The question, he says, is not "what would I do if I were she?", but "what would I do if I were she, wondering what she would do if she were I, wondering what I would do if I were she?"

--00--

Four years ago, in a post not dissimilar to this one, I wrote about boundary objects. A boundary object is something that sits between two collaborating groups and serves as a way of documenting a shared aim, constraints, or knowledge. It needs to be accessible to, agreed upon, and understandable by, everyone whose boundaries they lie on, but each group will use them differently. 

In our software world, examples of boundary objects might be Jira tickets (product manager and developers), Figma wireframes (designers and implementation teams), or unit tests (today's developers and tomorrow's).

--00--

Many teams these days, and mine is one, are distributed geographically and temporally but, even in teams that are colocated, the truth is that much communication about work is asynchronous or non-existent. A boundary object serves as an anchor for work when synchronous communication doesn't happen, a place where we can align our mental models.

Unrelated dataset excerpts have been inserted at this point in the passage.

- H2O + NAD + UDP-glucose → NADH + 4 H+ + UDPglucuronate in the cytosol. Udp Glucose Nad 6 Oxidoreductase, encoded by lrm:LRC_01090.
- N-Acetyl-beta-D-galactosaminyl-(1->4)-beta-D- glucuronosylproteoglycan + UDPglucuronate ⇌ beta-D-Glucuronosyl-(1->3)-N-acetyl-beta-D-galactosaminyl-(1->4)- beta-D-glucuronosylproteoglycan + UDP in the cytosol. Alpha-D-Glucuronate:N-Acetyl-Beta-D-Galactosaminyl-(1->4)-Beta-D-Glucuronosyl-Proteoglycan 3-Beta-Glucuronosyltransferase (EC 2.4.1.226), encoded by this:HZT40_01845.
- 1,2-Diacyl-3-O-(alpha-D-glucopyranosyl)-sn-glycerol + UDP-glucose ⇌ Glcalpha1->2Glcalpha1->3acyl2Gro + UDP in the cytosol. Udp-Glucose:1,2-Diacyl-3-O-(Alpha-D-Glucopyranosyl)-Sn-Glycerol (1->2) Glucosyltransferase (EC 2.4.1.208), encoded by strs:SSAL8618_02990 or stf:Ssal_01595.
- Vitamin K + NADH + H+ ⇌ Reduced Vitamin K + NAD in the cytosol. NADH:(quinone-acceptor) oxidoreductase (EC 1.6.5.2), encoded by seqi:A6J79_01940 or scf:Spaf_0267.
- H2O + ATP + Selenomethionine ⇌ Se-Adenosylselenomethionine + Phosphate + PPi + H+ in the cytosol. Atp:L-Selenomethione S-Adenosyltransferase (EC 2.5.1.6), encoded by stj:SALIVA_0966.
- NAD + Dihydrolipoamide ⇌ NADH + H+ + Lipoamide in the cytosol. Dihydrolipoamide Dehydrogenase (EC 1.8.1.4), encoded by strs:SSAL8618_03795 or strs:SSAL8618_05325.
- Lipoamide + Pyruvate + H+ → S-Acetyldihydrolipoamide + CO2 in the cytosol. PYRUVATEDECARB-RXN (EC 1.2.4.1), encoded by salt:AO058_01055 or seqi:A6J79_08000 or stc:str1051 or ssah:HSISS4_00911 or ppd:Ppro_1027.
- H+ + 3-Methyl-2-oxobutanoate + Lipoamide → S-(2-Methylpropionyl)-dihydrolipoamide + CO2 in the cytosol. 3-Methyl-2-Oxobutanoate:Lipoamide Oxidoreductase(Decarboxylating And Acceptor-2-Methylpropanoylating) (EC 1.2.4.4), encoded by sta:STHERM_c19760.
- 2-Oxo-3-methylvalerate + H+ + Lipoamide ⇌ S-(2-Methylbutanoyl)-dihydrolipoamide + CO2 in the cytosol. 2-oxoisovalerate dehydrogenase, putative / 3-methyl-2-oxobutanoate dehydrogenase, putative / branched-chain alpha-keto acid dehydrogenase E1 alpha subunit, putative (EC 1.2.4.4), encoded by sta:STHERM_c19760.
- 4MOP + Lipoamide ⇌ S-(3-Methylbutanoyl)-dihydrolipoamide-E + CO2 in the cytosol. 4-Methyl-2-Oxopentanoate:[Dihydrolipoyllysine-Residue (2-Methylpropanoyl)Transferase] Lipoyllysine 2-Oxidoreductase (Decarboxylating, Acceptor-2-Methylpropanoylating) (EC 1.2.4.4), encoded by sta:STHERM_c19760.
- dTDPglucose ⇌ dTDP-galactose in the cytosol. dTDPglucose 4-epimerase (EC 5.1.3.2), encoded by stj:SALIVA_1402.
- NAD + 4-(Phosphonooxy)-threonine → NADH + CO2 + 3-Amino-2-oxopropyl phosphate in the cytosol. 4-(phosphonooxy)threonine:NAD oxidoreductase (EC 1.1.1.262), encoded by rhj:HZY79_12550.
- cellobiose 6-phoshate + H2O ⇌ beta-D-Glucose + beta-D-Glucose 6-phosphate in the cytosol. 6-Phospho-Beta-D-Glucosyl-(1->4)-D-Glucose 6-Phosphoglucohydrolase (EC 3.2.1.86), encoded by ssr:SALIVB_1747 or seqi:A6J79_00955 or sof:NCTC11214_02786.
- beta-D-Glucose → Sucrose in the cytosol. Sucrose:2,6-Beta-D-Fructan 6-Beta-D-Fructosyltransferase (EC 2.4.1.10, 2.4.1.9), encoded by lrr:N134_05395.
- Sucrose ⇌ Dextran + D-Fructose in the cytosol. sucrose:1,6-alpha-D-glucan 6-alpha-D-glucosyltransferase (EC 2.4.1.125, 2.4.1.5), encoded by sgt:SGGB_1046 or ssr:SALIVB_1228 or ssob:DK181_06440 or ssob:DK181_04900 or smu:SMU_910 or srat:FY406_08205 or sor:SOR_1347 or ssah:HSISS4_01269.
- ATP + D-Fructose ⇌ ADP + H+ + D-fructose-6-phosphate in the cytosol. Fructokinase (EC 2.7.1.1, 2.7.1.4), encoded by stj:SALIVA_1803.
- NADH + 2 H+ + Riboflavin ⇌ Reduced riboflavin + NAD in the cytosol. Reduced-Riboflavin:Nad+ Oxidoreductase (EC 1.5.1.30, 1.5.1.41), encoded by lje:BUE77_07795.
- NADH + FAD + H+ ⇌ FADH2 + NAD in the cytosol. Fadh2:Nad+ Oxidoreductase (EC 1.5.1.37), encoded by lje:BUE77_07795.
- Cyanoglycoside + H2O ⇌ Cyanohydrin + D-Glucose in the cytosol. Cyanoglycoside glucohydrolase (EC 3.2.1.21), encoded by now:GBF35_11770.
- D-Glucose + Galactose → LACT + H2O in the cytosol. B-Galactosidase (EC 3.2.1.108, 3.2.1.23), encoded by ssah:HSISS4_01237 or stf:Ssal_00777.
- H2O + Melibiose ⇌ Galactose + ALPHA-D-GLUCOSE in the cytosol. Melibiose Galactohydrolase (Glc-A), encoded by slu:KE3_0146.
- Citrate ⇌ Isocitrate in the cytosol. Aconitate Hydratase, Glyoxysome (EC 4.2.1.3), encoded by ssah:HSISS4_00697.
- Aldoxime ⇌ R-CN + H2O in the cytosol. Acetaldehyde oxime hydro-lyase (EC 4.99.1.5), encoded by noh:G5V57_16060.
- UDP-L-arabinofuranose ⇌ UDP-L-arabinose in the cytosol. Os03g0599800 protein (EC 5.4.99.30), encoded by seqi:A6J79_07885.
- UDP-glucose ⇌ UDP + Cellulose in the cytosol. Cellulose Synthase (Udp-Forming) (EC 2.4.1.12), encoded by bgy:BGLY_4536.
- 2 Cellulose + H2O ⇌ CELB in the cytosol. R06200 (EC 3.2.1.4, 3.2.1.91), encoded by bph:Bphy_2378 or kcr:Kcr_1605.
- D-Glucuronyl-N-acetyl-1,3-beta-D-galactosaminylproteoglycan + UDP-N-acetyl-D-galactosamine ⇌ N-Acetyl-beta-D-galactosaminyl-1,4-beta-D-glucuronyl-N-acetyl-1,3- beta-D-galactosaminylproteoglycan + UDP in the cytosol. Udp-N-Acetyl-D-Galactosamine:D-Glucuronyl-N-Acetyl-1,3-Beta-D-Galactosaminylproteoglycan Beta-1,4-N-Acetylgalactosaminyltransferase (EC 2.4.1.175), encoded by this:HZT40_01845.
- Undecaprenyl-diphospho-N-acetylmuramoyl-(N-acetylglucosamine)-L-alanyl-gamma-D-glutamyl-L-lysyl-D-alanyl-D-alanine + Undecaprenyl-diphospho-N-acetylmuramoyl--N-acetylglucosamine-L-ala-D-glu-meso-2-6-diaminopimeloyl-D-ala-D-ala + 4 ATP + H2O → generic peptidoglycan (mass) + Bactoprenyl diphosphate + 0.5 D-Alanine + 4 ADP + 4 Phosphate in the cytosol. Peptidoglycan synthesis, no gene assigned.
- H2O + UDP-N-acetylmuramoyl-L-alanyl-D-glutamyl-L-lysyl-D-alanyl-D-alanine ⇌ UDP-N-acetylmuramoyl-L-alanyl-D-glutamyl-L-lysyl-D-alanine + D-Alanine in the cytosol. Udp-N-Acetylmuramoyl-L-Alanyl-Gamma-D-Glutamyl-L-Lysyl-D-Alanyl-D-Alanine Carboxypeptidase (EC 3.4.17.8), no gene assigned.
One subsystem of KBase model GCF_000494755.1, a genome-scale metabolic model of Actinoplanes friuliensis DSM 7358: 21 reactions and 43 genes.
The model file names no subsystems; reactions are grouped by the subsystem or pathway that their identifiers have in BiGG, VMH, KEGG or MetaCyc.

1. ATP:L-aspartate 4-phosphotransferase, EC 2.7.2.4
   ATP + L-Aspartate ⇌ ADP + 4-Phospho-L-aspartate  (cytosol)
   Genes: AFR_RS41955

2. L-Aspartate-4-semialdehyde:NADP+ oxidoreductase (phosphorylating), EC 1.2.1.11
   NADPH + H+ + 4-Phospho-L-aspartate → NADP + Phosphate + L-Aspartate4-semialdehyde  (cytosol)
   Genes: AFR_RS41950 and AFR_RS09105

3. L-Homoserine:NAD+ oxidoreductase, EC 1.1.1.3
   NAD + L-Homoserine ⇌ NADH + H+ + L-Aspartate4-semialdehyde  (cytosol)
   Genes: AFR_RS37675

4. L-Homoserine:NADP+ oxidoreductase, EC 1.1.1.3
   NADP + L-Homoserine ⇌ NADPH + H+ + L-Aspartate4-semialdehyde  (cytosol)
   Genes: AFR_RS37675

5. ATP:(R)-glycerate 3-phosphotransferase, EC 2.7.1.31
   ATP + Glycerate ⇌ ADP + H+ + 3-Phosphoglycerate  (cytosol)
   Genes: AFR_RS36015 or AFR_RS09475

6. 3-Phospho-D-glycerate:NAD+ 2-oxidoreductase, EC 1.1.1.95
   NAD + 3-Phosphoglycerate ⇌ NADH + H+ + 3-Phosphonooxypyruvate  (cytosol)
   Genes: AFR_RS19550 and AFR_RS37055 and AFR_RS37145 and AFR_RS32295 and AFR_RS13970 and AFR_RS12790 and AFR_RS07250

7. 3-Phosphoserine:2-oxoglutarate aminotransferase, EC 2.6.1.52
   2-Oxoglutarate + phosphoserine ⇌ L-Glutamate + 3-Phosphonooxypyruvate  (cytosol)
   Genes: AFR_RS02250

8. Aminoacetone:oxygen oxidoreductase(deaminating)(flavin-containing), EC 1.4.3.21, 1.4.3.4
   H2O + O2 + Aminoacetone → NH3 + H2O2 + 2-Oxopropanal  (cytosol)
   Genes: AFR_RS19330

9. ATP:L-homoserine O-phosphotransferase, EC 2.7.1.39
   ATP + L-Homoserine ⇌ ADP + H+ + O-Phospho-L-homoserine  (cytosol)
   Genes: AFR_RS37645

10. O-phospho-L-homoserine phosphate-lyase (adding water;L-threonine-forming), EC 4.2.3.1, 4.2.99.2
   H2O + O-Phospho-L-homoserine → Phosphate + L-Threonine  (cytosol)
   Genes: AFR_RS11375 and AFR_RS37670 and AFR_RS18785 and AFR_RS41105

11. L-threonine ammonia-lyase (2-oxobutanoate-forming), EC 4.3.1.19
   L-Threonine → NH3 + 2-Oxobutyrate  (cytosol)
   Genes: AFR_RS02200 and AFR_RS05580 and AFR_RS09065 and AFR_RS35745

12. L-threonine acetaldehyde-lyase (glycine-forming), EC 4.1.2.5
   L-Threonine ⇌ Glycine + Acetaldehyde  (cytosol)
   Genes: AFR_RS09765 and AFR_RS38770

13. 5,10-Methylenetetrahydrofolate:glycine hydroxymethyltransferase, EC 2.1.2.1
   H2O + Glycine + 5-10-Methylenetetrahydrofolate ⇌ L-Serine + Tetrahydrofolate  (cytosol)
   Genes: AFR_RS37570 and AFR_RS03235

14. L-serine hydro-lyase [adding 1-C-(indol-3-yl)glycerol 3-phosphate; L-tryptophan and glyceraldehyde-3-phosphate-forming], EC 4.2.1.20
   L-Serine + Indoleglycerol phosphate → H2O + L-Tryptophan + Glyceraldehyde3-phosphate  (cytosol)
   Genes: AFR_RS10415 and AFR_RS20425 and AFR_RS20430 and AFR_RS10410

15. S-aminomethyldihydrolipoylprotein:(6S)-tetrahydrofolate aminomethyltransferase (ammonia-forming), EC 2.1.2.10
   Tetrahydrofolate + S-Aminomethyldihydrolipoylprotein → NH3 + 5-10-Methylenetetrahydrofolate + Dihydrolipolprotein  (cytosol)
   Genes: AFR_RS21250 and AFR_RS09390

16. dihydrolipoylprotein:NAD+ oxidoreductase, EC 1.8.1.4
   NAD + Dihydrolipolprotein ⇌ NADH + H+ + Lipoylprotein  (cytosol)
   Genes: (AFR_RS39605 and AFR_RS25355) or (AFR_RS21250 and AFR_RS21365) or AFR_RS21250

17. glycine:lipoylprotein oxidoreductase (decarboxylating and acceptor-aminomethylating), EC 1.4.4.2
   Glycine + H+ + Lipoylprotein → CO2 + S-Aminomethyldihydrolipoylprotein  (cytosol)
   Genes: AFR_RS21365

18. glycine:oxygen oxidoreductase (deaminating), EC 1.4.3.19, 1.4.3.2, 1.4.3.3
   H2O + O2 + Glycine → NH3 + H2O2 + Glyoxalate  (cytosol)
   Genes: AFR_RS04750

19. O-phospho-L-serine phosphohydrolase, EC 3.1.3.3
   H2O + phosphoserine → Phosphate + L-Serine  (cytosol)
   Genes: AFR_RS01275 or AFR_RS01880

20. L-cystathionine cysteine-lyase (deaminating; 2-oxobutanoate-forming), EC 4.4.1.1
   H2O + Cystathionine → NH3 + L-Cysteine + 2-Oxobutyrate  (cytosol)
   Genes: AFR_RS05570 and AFR_RS36820

21. choline dehydrogenase, EC 1.1.1.1
   NAD + Choline ⇌ NADH + H+ + Betaine aldehyde  (cytosol)
   Genes: AFR_RS13200

Genes: AFR_RS39605, AFR_RS25355, AFR_RS21250, AFR_RS21365, AFR_RS41955, AFR_RS36015, AFR_RS09475, AFR_RS37570, AFR_RS03235, AFR_RS04750, AFR_RS19330, AFR_RS37675, AFR_RS41950, AFR_RS09105, AFR_RS02200, AFR_RS05580, AFR_RS09065, AFR_RS35745, AFR_RS37645, AFR_RS01275, AFR_RS01880, AFR_RS11375, AFR_RS37670, AFR_RS18785, AFR_RS41105, AFR_RS19550, AFR_RS37055, AFR_RS37145, AFR_RS32295, AFR_RS13970, AFR_RS12790, AFR_RS07250, AFR_RS09390, AFR_RS05570, AFR_RS36820, AFR_RS09765, AFR_RS38770, AFR_RS13200, AFR_RS10415, AFR_RS20425, AFR_RS20430, AFR_RS10410, AFR_RS02250

Subsystem: Glycine, serine and threonine metabolism
RNA degradation - Sphingopyxis sp. FD7
KEGG pathway spfd03018
Organism: Sphingopyxis sp. FD7 (Prokaryotes > Bacteria > Alphaproteobacteria > Sphingopyxis)
Only part of this genome's gene assignments is listed here.
Class: Genetic Information Processing > Folding, sorting and degradation

The correct processing, quality control and turnover of cellular RNA molecules are critical to many aspects in the expression of genetic information. In eukaryotes, two major pathways of mRNA decay exist and both pathways are initiated by poly(A) shortening of the mRNA. In the 5' to 3' pathway, this is followed by decapping which then permits the 5' to 3' exonucleolytic degradation of transcripts. In the 3' to 5' pathway, the exosome, a large multisubunit complex, plays a key role. The exosome exists in archaeal cells, too. In bacteria, endoribonuclease E, a key enzyme involved in RNA decay and processing, organizes a protein complex called degradosome. RNase E or R interacts with the phosphate-dependent exoribonuclease polynucleotide phosphorylase, DEAD-box helicases, and additional factors in the RNA-degrading complex.

[Genes]
SPYCA_0692: polyphosphate kinase [K00937; EC 2.7.4.1]
SPYCA_0876: polyribonucleotide nucleotidyltransferase [K00962; EC 2.7.7.8]
SPYCA_2630: poly(A) polymerase [K00970; EC 2.7.7.19]
rho (SPYCA_3096): transcription termination factor Rho [K03628]
SPYCA_2486: ATP-dependent DNA helicase RecQ [K03654; EC 5.6.2.4]
hfq (SPYCA_1192): host factor-I protein [K03666]
dnaK (SPYCA_0033): molecular chaperone DnaK [K04043]
groEL (SPYCA_0182): chaperonin GroEL [K04077; EC 5.6.1.7]
groEL (SPYCA_0397): chaperonin GroEL [K04077; EC 5.6.1.7]
SPYCA_2006: ATP-dependent RNA helicase DeaD [K05592; EC 5.6.2.7]
SPYCA_3560: ribonuclease E [K08300; EC 3.1.26.12]
SPYCA_1425: putative (di)nucleoside polyphosphate hydrolase [K08311; EC 3.6.1.-]
SPYCA_0575: ATP-dependent RNA helicase RhlE [K11927; EC 5.6.2.7]
SPYCA_1138: ribonuclease R [K12573; EC 3.1.13.1]
SPYCA_1217: ribonuclease J [K12574; EC 3.1.-.-]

Until today, I hadn't considered that there's a kind of coordination game being played around the boundary object: we aren't just trying to finish our tasks, we are trying to ensure that my piece fits your piece without us having to talk about it.

A twist in the software development context is that, unlike the department store, the ground is constantly shifting. A developer might discover a technical blocker or a stakeholder might tweak a requirement and suddenly the "obvious" meeting point is in the sports department in the basement, not the cafe on the top floor.

In this kind of scenario, the challenge becomes one of keeping the boundary object up to date enough to allow the coordination game to be played efficiently by all parties. When you're asking "what would I do if I were she, wondering what she would do if she were I, wondering what I would do if I were she?" you will do better when both of you to have access to the same recent version of a shared model.

--00-- 

It's worth noting that boundary objects are not the only way to approach a coordination problem either. For example, agile methodologies which break work down into smaller pieces and iterate quickly through a plan-do-check-act cycle lower the stakes of divergent models by moving as a group: in the department store metaphor perhaps we'll stay in the same department and keep an eye on each other.

I'm not telling you something you didn't already know implicitly, I'm sure, but I find it interesting to have names for and theory about this kind of thing. It helps to explain why some of our colleagues think a ticket with title "implement the thing" is enough while others will write a three-page specification document focussed on the user experience of that thing.

For me, keeping a boundary object sufficiently in step with the world is less about housekeeping and more mapmaking. I don't want a coordination game to turn into a dilemma, so I prioritise sharing but I also think carefully about how much effort to invest because people have different needs and different opinions on what "should" "just" be "obvious."

And I'm sure we feel the same way about that.